Rakhine: Chinese-style family planning to contain Rohingya Muslims
Yangon (AsiaNews/Agencies) - Authorities in western Myanmar's Rakhine state, have introduced a local regulation setting a two-child limit on Rohingya families in a bid to restrict population growth among the Muslim minority group.
The state in the recent past was scene of ethnic and sectarian violence between the Buddhist majority and the Muslim minority, with hundreds of casualties and displaced persons. Rohingya families, who still do not have the rights to full citizenship unlike other minorities in the country, would be allowed only two children. Family planning was proposed in recent weeks with the aim of easing sectarian tensions and contain the presence of a minority whose members are seen as "illegal immigrants".

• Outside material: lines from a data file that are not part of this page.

7alpha,11beta-dimethyl-19-nortestosterone
Homo sapiens, Comparative Toxicogenomics Database, MeSH C501167

7alpha,11beta-dimethyl-19-nortestosterone results in increased activity of protein:
- AR (PMID 16497801)

7alpha,11beta-dimethyl-19-nortestosterone binds to protein:
- PGR (PMID 16497801)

The measure, which is part of a policy against Sunni polygamy, should come into effect in coming days in Maungdaw District, Rakhine State, which includes the towns of Maungdaw and Buthidaung.
Both are located along the border with the Bangladesh, an area inhabited largely by members of the Rohingya Muslim group, the only ethnic minority subject to the "two-children law."
Rakhine State spokesman Win Myaing said that the measures should help stop the Rohingya's "rapid population growth" and are in line with recommendations made by the central government.
Since June last year, the area has been the scene of violent clashes between Buddhists and Burmese Rohingya Muslims (about 800,000 throughout Myanmar) that killed at least 200 people and displaced another 140,000.
However, for US-based Human Rights Watch (HRW), the authorities are engaged in virtual "ethnic cleansing" in the area.
Ostensibly, the crisis is rooted in ethnic differences between majority Buddhists and minority Rohingya. The latter are commonly referred to as "Bengalis" or by the pejorative 'Kalar'. Not only are they Muslim, but they are also darker in complexion and culturally different from ethnic Rakhinese.
But there is more. Certain economic interests could be stirring up sectarian tensions in Rakhine state, one of the poorest and least developed of all of Myanmar, as it has untapped natural resources, including large oil and natural gas reserves.
Burmese authorities have already planned to build a pipeline from the Kyaukphyu Special Economic Zone (SEZ) to Kunming, in the Chinese province of Yunnan. Two other SEZs exist, one in Thilawa and the other in Dawie.
The pipeline should be operational by 2015 and avoid the need to move Middle Eastern oil through the Strait of Malacca.